● **INSTRUCTIONS FOR THE TASK**
Look for the line that has "Lipoamide synthase |" in the material below; please repeat it and every line after it, exactly, up to and including the line that has "methylmalonate-semialdehyde dehydrogenase (malonic", and nothing else.

═══ STUDY MATERIAL ═══

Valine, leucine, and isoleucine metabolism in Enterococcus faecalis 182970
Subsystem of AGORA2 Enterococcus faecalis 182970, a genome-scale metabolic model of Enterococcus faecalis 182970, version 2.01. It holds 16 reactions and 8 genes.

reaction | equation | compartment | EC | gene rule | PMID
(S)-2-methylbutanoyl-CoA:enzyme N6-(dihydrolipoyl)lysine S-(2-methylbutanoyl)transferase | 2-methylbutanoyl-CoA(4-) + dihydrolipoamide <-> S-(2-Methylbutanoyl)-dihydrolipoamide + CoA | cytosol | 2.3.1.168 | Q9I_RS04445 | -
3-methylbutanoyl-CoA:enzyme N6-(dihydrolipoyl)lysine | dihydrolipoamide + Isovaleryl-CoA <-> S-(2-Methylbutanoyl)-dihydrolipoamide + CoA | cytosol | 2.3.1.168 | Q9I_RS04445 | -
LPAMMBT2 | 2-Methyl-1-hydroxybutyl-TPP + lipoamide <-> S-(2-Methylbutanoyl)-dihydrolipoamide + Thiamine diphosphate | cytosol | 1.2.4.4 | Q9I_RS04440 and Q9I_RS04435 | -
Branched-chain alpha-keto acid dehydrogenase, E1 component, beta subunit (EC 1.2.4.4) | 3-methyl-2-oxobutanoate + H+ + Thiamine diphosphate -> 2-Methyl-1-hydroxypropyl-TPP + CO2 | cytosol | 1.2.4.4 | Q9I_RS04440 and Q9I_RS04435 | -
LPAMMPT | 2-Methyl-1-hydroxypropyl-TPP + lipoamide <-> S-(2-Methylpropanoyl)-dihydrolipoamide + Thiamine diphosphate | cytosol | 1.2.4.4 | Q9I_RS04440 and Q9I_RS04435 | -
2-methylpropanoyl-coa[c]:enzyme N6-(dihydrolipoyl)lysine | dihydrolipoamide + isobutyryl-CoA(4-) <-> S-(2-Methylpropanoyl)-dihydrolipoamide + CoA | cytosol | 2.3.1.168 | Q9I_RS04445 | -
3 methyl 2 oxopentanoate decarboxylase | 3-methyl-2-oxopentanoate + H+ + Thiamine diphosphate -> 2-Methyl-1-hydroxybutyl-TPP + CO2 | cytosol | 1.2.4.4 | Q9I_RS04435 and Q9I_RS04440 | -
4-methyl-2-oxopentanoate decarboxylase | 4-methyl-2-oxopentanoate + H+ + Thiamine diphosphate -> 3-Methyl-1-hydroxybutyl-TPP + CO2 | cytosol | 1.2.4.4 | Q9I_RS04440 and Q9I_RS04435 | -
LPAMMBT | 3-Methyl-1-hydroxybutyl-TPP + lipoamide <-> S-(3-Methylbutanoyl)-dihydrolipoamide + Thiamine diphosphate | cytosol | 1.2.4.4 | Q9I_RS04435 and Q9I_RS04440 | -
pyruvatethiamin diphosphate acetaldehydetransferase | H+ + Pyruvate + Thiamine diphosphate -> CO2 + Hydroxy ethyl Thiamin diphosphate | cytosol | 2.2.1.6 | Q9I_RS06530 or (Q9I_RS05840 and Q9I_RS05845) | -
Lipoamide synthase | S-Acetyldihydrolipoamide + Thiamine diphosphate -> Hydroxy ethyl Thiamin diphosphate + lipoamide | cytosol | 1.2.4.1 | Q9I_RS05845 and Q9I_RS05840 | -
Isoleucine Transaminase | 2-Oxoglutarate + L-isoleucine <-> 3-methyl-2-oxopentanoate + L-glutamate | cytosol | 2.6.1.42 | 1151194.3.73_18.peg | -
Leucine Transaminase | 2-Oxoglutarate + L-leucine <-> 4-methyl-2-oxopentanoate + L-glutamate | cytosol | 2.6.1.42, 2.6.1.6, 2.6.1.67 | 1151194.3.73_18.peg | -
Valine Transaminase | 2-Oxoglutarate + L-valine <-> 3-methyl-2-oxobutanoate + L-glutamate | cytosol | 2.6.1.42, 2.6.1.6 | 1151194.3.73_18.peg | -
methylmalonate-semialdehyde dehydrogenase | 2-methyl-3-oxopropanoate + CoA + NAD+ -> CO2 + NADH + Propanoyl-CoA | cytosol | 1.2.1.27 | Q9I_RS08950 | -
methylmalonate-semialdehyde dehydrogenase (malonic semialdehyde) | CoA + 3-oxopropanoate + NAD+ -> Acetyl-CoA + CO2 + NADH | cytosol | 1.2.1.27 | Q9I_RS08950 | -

═══
═══ STUDY MATERIAL ═══

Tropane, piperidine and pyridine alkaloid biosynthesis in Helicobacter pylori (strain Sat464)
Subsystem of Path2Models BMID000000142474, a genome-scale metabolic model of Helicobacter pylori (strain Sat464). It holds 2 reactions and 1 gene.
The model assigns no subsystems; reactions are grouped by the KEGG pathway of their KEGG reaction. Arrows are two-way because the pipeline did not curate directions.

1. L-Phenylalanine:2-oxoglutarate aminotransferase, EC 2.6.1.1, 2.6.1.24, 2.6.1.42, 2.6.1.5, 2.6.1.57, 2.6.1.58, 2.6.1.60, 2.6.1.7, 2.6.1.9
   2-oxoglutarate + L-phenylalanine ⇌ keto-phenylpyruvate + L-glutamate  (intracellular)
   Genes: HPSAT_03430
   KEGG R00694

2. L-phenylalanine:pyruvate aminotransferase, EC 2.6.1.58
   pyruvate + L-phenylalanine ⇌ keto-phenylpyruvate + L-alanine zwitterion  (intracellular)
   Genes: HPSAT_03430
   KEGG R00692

═══
═══ STUDY MATERIAL ═══

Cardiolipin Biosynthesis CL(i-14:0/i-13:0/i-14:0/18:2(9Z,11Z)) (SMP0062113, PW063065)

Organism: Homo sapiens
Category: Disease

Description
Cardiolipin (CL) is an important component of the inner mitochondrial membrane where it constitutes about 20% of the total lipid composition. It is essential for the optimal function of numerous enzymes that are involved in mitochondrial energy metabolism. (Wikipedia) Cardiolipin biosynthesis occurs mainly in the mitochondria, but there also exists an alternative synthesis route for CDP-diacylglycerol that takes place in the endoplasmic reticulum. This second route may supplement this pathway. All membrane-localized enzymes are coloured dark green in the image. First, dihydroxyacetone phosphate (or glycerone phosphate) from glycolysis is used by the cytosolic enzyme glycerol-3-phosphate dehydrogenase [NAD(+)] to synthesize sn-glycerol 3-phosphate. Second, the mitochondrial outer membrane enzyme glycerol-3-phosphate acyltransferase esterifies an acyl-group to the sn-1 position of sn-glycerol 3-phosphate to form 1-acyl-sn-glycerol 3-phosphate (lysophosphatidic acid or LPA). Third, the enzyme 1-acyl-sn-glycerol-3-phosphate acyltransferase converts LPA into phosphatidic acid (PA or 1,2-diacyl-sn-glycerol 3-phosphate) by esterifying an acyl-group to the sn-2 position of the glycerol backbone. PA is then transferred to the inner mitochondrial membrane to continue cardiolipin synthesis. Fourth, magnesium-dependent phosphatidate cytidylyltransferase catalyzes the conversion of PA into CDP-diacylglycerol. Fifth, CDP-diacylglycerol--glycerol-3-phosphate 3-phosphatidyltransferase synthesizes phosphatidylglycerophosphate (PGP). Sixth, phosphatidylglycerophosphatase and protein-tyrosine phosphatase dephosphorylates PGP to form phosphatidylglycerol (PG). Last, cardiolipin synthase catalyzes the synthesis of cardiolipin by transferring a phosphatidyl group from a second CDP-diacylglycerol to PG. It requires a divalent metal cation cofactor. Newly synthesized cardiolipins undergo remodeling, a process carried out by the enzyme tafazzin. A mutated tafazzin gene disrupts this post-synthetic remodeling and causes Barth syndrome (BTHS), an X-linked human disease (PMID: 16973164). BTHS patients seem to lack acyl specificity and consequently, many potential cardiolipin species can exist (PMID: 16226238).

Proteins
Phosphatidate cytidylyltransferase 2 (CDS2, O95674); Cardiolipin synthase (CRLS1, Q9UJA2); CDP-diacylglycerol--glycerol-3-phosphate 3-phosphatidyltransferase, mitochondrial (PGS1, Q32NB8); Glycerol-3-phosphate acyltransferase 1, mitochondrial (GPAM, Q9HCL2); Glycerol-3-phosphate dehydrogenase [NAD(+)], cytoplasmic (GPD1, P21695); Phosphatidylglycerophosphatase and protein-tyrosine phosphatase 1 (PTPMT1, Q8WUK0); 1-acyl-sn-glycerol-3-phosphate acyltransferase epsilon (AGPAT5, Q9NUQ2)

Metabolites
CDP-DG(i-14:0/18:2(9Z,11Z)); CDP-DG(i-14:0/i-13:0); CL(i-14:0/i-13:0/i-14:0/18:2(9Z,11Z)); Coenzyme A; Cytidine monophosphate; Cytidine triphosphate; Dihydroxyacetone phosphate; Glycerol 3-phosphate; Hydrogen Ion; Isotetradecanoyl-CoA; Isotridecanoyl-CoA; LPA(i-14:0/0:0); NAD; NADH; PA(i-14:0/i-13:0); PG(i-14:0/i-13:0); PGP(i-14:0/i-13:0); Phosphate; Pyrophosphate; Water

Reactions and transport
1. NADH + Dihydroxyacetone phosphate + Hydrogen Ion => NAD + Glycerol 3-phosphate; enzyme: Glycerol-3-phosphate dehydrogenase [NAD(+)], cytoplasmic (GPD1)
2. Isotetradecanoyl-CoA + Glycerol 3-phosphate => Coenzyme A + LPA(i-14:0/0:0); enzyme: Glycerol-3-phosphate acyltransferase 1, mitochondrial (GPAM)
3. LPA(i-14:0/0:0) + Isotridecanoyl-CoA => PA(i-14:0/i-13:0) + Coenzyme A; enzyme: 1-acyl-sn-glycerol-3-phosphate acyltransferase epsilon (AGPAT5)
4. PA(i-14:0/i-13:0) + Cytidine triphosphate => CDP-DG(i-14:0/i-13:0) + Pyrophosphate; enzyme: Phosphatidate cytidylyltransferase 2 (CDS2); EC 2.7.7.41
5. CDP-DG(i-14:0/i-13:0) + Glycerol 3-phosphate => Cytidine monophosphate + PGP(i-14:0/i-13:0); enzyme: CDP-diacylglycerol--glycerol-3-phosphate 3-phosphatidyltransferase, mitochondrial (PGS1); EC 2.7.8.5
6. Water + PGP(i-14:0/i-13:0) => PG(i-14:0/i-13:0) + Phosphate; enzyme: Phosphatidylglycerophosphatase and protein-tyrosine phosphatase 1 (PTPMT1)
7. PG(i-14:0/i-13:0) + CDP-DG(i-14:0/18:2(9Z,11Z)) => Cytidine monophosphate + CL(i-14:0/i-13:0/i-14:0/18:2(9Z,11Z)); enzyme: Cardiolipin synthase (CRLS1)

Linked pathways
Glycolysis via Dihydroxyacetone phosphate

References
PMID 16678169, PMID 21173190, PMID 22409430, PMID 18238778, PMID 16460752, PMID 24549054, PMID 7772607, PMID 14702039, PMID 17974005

═══

● **TASK RESPONSE**
Lipoamide synthase | S-Acetyldihydrolipoamide + Thiamine diphosphate -> Hydroxy ethyl Thiamin diphosphate + lipoamide | cytosol | 1.2.4.1 | Q9I_RS05845 and Q9I_RS05840 | -
Isoleucine Transaminase | 2-Oxoglutarate + L-isoleucine <-> 3-methyl-2-oxopentanoate + L-glutamate | cytosol | 2.6.1.42 | 1151194.3.73_18.peg | -
Leucine Transaminase | 2-Oxoglutarate + L-leucine <-> 4-methyl-2-oxopentanoate + L-glutamate | cytosol | 2.6.1.42, 2.6.1.6, 2.6.1.67 | 1151194.3.73_18.peg | -
Valine Transaminase | 2-Oxoglutarate + L-valine <-> 3-methyl-2-oxobutanoate + L-glutamate | cytosol | 2.6.1.42, 2.6.1.6 | 1151194.3.73_18.peg | -
methylmalonate-semialdehyde dehydrogenase | 2-methyl-3-oxopropanoate + CoA + NAD+ -> CO2 + NADH + Propanoyl-CoA | cytosol | 1.2.1.27 | Q9I_RS08950 | -
methylmalonate-semialdehyde dehydrogenase (malonic semialdehyde) | CoA + 3-oxopropanoate + NAD+ -> Acetyl-CoA + CO2 + NADH | cytosol | 1.2.1.27 | Q9I_RS08950 | -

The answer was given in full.